Writing good code is a skill which is very close to unrelated to breaking into computers. I’ve met script kiddies; most cannot code at all. I’ve met hackers; most have nothing but disdain for those who break into computers. The two groups have a -very- tiny overlap; you’re more likely to find correlations among hackers who like the color red than those who are crackers.
The only examples I can think of as hacking being used for evil is the writers of complex malicious code. Most malicious code is -not- written by hackers. You could, however, make the case that a polymorphic virus including an smtp server, etc, written in assembly language, is by a hacker; if the author then infects anyone with it, that’s being used for evil.
Hacking, in both definitions being debated here, encompases skill sets with basically no overlap beyond “ability to move a mouse”. Wizard programmers have more in common with people who win photoshop contests than with your average cracker. Your average cracker has more in common with people who use IM a lot.
Ability can be used for good and evil. Hacking is not just one skill set. Common usage has been determined already; it is not the same as usage among some technical people.
What’s left to debate? Use the word you want; explain which meaning you’re using if it’s unclear.
Many other english words have multiple, even contradictory, meanings. I fail to see why this is such a big deal.
@ “skript kiddies” and the admin naivete
It’s this sort of myopic viewpoint that keeps people getting owned over and over again. True there are a lot of skript kiddies. Now that being a geek, or hacker, or cracker is cool, it’s just bound to get worse. Let’s face it, Debian stable or whatever there server runs is not, nor ever will be trusted solaris, SE linux, hardened gentoo, or openbsd. Debian fits a niche to be sure, but security is not of the utmost concern within their development model. Stability, and Reasonable, security is. The true paranoics still have stackguards, tripwire, nids, etc. Skript kiddies too should not be underestimated, as some have access to powerful allies in the underground, as well as a mean streak you wouldn’t believe. The more malicious and inexperienced they are, the more potential to cause widespread damage within minutes. A 17 yo also has time to burn and they have that youthful drive and perseverance I wish I still had at my “old” age. In the words of sun tzu, “know thy enemy ….”
@ the exploit
Some of these crackers are using simple canned exploits or crackers gleaned from the likes of packetstorm. But there exists a subset (perhaps chinese, industrial spies, and 31337 programmers) that are incredibly skilled, very well funded, and using zero days. Yep, zero days indeed exist and are traded as carefully as gold bullion. There also exist a good set of backdoors and tools that you will never read about for years, if ever. The underground that you see in the www hacking forums google tracks, are a small subset of what it’s really all about. Once u get into the world or trojans, rootkits, and virii, things go very deep into the underground.
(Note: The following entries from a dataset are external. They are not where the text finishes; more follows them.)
Histidine metabolism in Pseudomonas putida KT2440
Subsystem of m9-EX_glc_e:7.44Context_Model (extrevaro/e-merlin), a genome-scale metabolic model of Pseudomonas putida KT2440. It holds 17 reactions and 17 genes.
The model file names no subsystems; reactions are grouped by the subsystem or pathway that their identifiers have in BiGG, VMH, KEGG or MetaCyc.

1. N formimino L glutamate inimohydrolase (FORGLUIH2)
   N-Formimidoyl-L-glutamate + H2O + H+ -> N-Formyl-L-glutamate + Ammonium  (cytosol)
   Genes: PP_5036

2. N Formyl L glutamate amidohydrolase (NFORGLUAH2)
   N-Formyl-L-glutamate + H2O -> Formate + L-Glutamate  (cytosol)
   Genes: PP_5029

3. Histidinol-phosphate transaminase (HSTPT), EC 2.6.1.9
   L-Glutamate + 3-(Imidazol-4-yl)-2-oxopropyl phosphate -> 2-Oxoglutarate + L-Histidinol phosphate  (cytosol)
   Genes: PP_0967

4. Histidinol-phosphatase (HISTP), EC 3.1.3.15
   H2O + L-Histidinol phosphate -> L-Histidinol + Phosphate  (cytosol)
   Genes: PP_0059

5. Histidinol dehydrogenase (HISTD), EC 1.1.1.23
   H2O + L-Histidinol + 2 NAD+ -> 3 H+ + L-Histidine + 2 NADH  (cytosol)
   Genes: PP_0966

6. Histidase r (HISDr), EC 4.3.1.3
   L-Histidine -> Ammonium + Urocanate C6H5N2O2  (cytosol)
   Genes: PP_5032

7. Urocanase (URCN), EC 4.2.1.49
   H2O + Urocanate C6H5N2O2 -> 4-Imidazolone-5-propanoate  (cytosol)
   Genes: PP_5033

8. Histidinol dehydrogenase, cytosol (HDH), EC 1.1.1.23
   H2O + L-Histidinol + 2 NAD+ -> 4 H+ + L-Histidine + 2 NADH  (cytosol)
   Genes: PP_0966

9. Phosphoribosylpyrophosphate synthetase (PRPPS), EC 2.7.6.1
   ATP C10H12N5O13P3 + Alpha-D-Ribose 5-phosphate <-> AMP C10H12N5O7P + H+ + 5-Phospho-alpha-D-ribose 1-diphosphate  (cytosol)
   Genes: PP_0722

10. ATP phosphoribosyltransferase (ATPPRT), EC 2.4.2.17
   ATP C10H12N5O13P3 + 5-Phospho-alpha-D-ribose 1-diphosphate -> Diphosphate + 1-(5-Phosphoribosyl)-ATP  (cytosol)
   Genes: PP_0965 and PP_4890

11. Phosphoribosyl-ATP pyrophosphatase (PRATPP), EC 3.6.1.31
   H2O + 1-(5-Phosphoribosyl)-ATP -> H+ + Diphosphate + 1-(5-Phosphoribosyl)-AMP  (cytosol)
   Genes: PP_5015

12. Phosphoribosyl-AMP cyclohydrolase (PRAMPC_copy1), EC 3.5.4.19
   H2O + 1-(5-Phosphoribosyl)-AMP -> 1-(5-Phosphoribosyl)-5-[(5-phosphoribosylamino)methylideneamino]imidazole-4-carboxamide  (cytosol)
   Genes: PP_5014

13. 1-(5-phosphoribosyl)-5-[(5-phosphoribosylamino)methylideneamino)imidazole-4-carboxamide isomerase (PRMICI_copy1), EC 5.3.1.16
   1-(5-Phosphoribosyl)-5-[(5-phosphoribosylamino)methylideneamino]imidazole-4-carboxamide <-> 5-[(5-phospho-1-deoxyribulos-1-ylamino)methylideneamino]-1-(5-phosphoribosyl)imidazole-4-carboxamide  (cytosol)
   Genes: PP_0292

14. Imidazole-glycerol-3-phosphate synthase (IG3PS), EC 2.4.2.-, 4.1.3.-, 4.3.2.
   L-Glutamine + 5-[(5-phospho-1-deoxyribulos-1-ylamino)methylideneamino]-1-(5-phosphoribosyl)imidazole-4-carboxamide -> 5-Amino-1-(5-Phospho-D-ribosyl)imidazole-4-carboxamide + D-erythro-1-(Imidazol-4-yl)glycerol 3-phosphate + L-Glutamate + H+  (cytosol)
   Genes: PP_0290 and PP_0293

15. Imidazoleglycerol-phosphate dehydratase (IGPDH), EC 4.2.1.19
   D-erythro-1-(Imidazol-4-yl)glycerol 3-phosphate -> H2O + 3-(Imidazol-4-yl)-2-oxopropyl phosphate  (cytosol)
   Genes: PP_0289

16. 1-(5-phosphoribosyl)-5-[(5-phosphoribosylamino)methylideneamino)imidazole-4-carboxamide isomerase (PRMICI_copy2), EC 5.3.1.16
   1-(5-Phosphoribosyl)-5-[(5-phosphoribosylamino)methylideneamino]imidazole-4-carboxamide -> 5-[(5-phospho-1-deoxyribulos-1-ylamino)methylideneamino]-1-(5-phosphoribosyl)imidazole-4-carboxamide  (cytosol)
   Genes: PP_0292 or PP_0293

17. Phosphoribosyl-AMP cyclohydrolase (PRAMPC_copy2), EC 3.5.4.19
   H2O + 1-(5-Phosphoribosyl)-AMP -> 1-(5-Phosphoribosyl)-5-[(5-phosphoribosylamino)methylideneamino]imidazole-4-carboxamide  (cytosol)
   Genes: PP_3320 or PP_5014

For good reason that the govt would like to throw some of them in a room, and throw away the room.
@ hacker vs cracker
The whole hacker vs cracker thing is infantile. Originally hacking referred to model railroading and woodworking. The term hacking or hardware hacking has been used histrically to refer to elite feats of electronic prowess i.e. that possesed by the likes of Steve Wozniak. I hate to break it to you, that the field of electricity and electronics predates computers by eonz. Cracker was also used a lot to refer to the skills of some software pirates. I heard about software “cracking” long before security “cracking.” The anti security “hacker” threads were started as satire on tuxedo.org and other sites. It was misconstrued as being something more than a joke, yet still gets debated to this very day.
@ kernel ownage
The linux kernel was almost owned recently. The attack this time is more sophisticated, and far more subtle, than some of the previous attempts on backdooring open-source software. They were caught by md5sums or auditing or whatever. I have no doubt, that a good percentage, of packages and ports have already been owned. Some of these are just done for the hell of it. Little local root exploits that aren’t too damaging, but interesting nontheless. Anyway patch, patch, and patch again.
@ wanna be 31337?
Learn to code perl and use tcp dump. Then u can sniff zero days too. Just ask H.D. More for tips.
curious bystander 🙂
Just cause someone plays with exploits on their own lan, codes, runs crackers, enjoys ethereal, sets up honeypots does NOT make them evil. Who the heck do u think gets hired on as a security consulant? An admin with zero security skill and experience running RHEL? Or an admin / security guru with years of experience defending systems, writing exploit code, and being able to recognize the signs of a rootkit or malicious network traffic?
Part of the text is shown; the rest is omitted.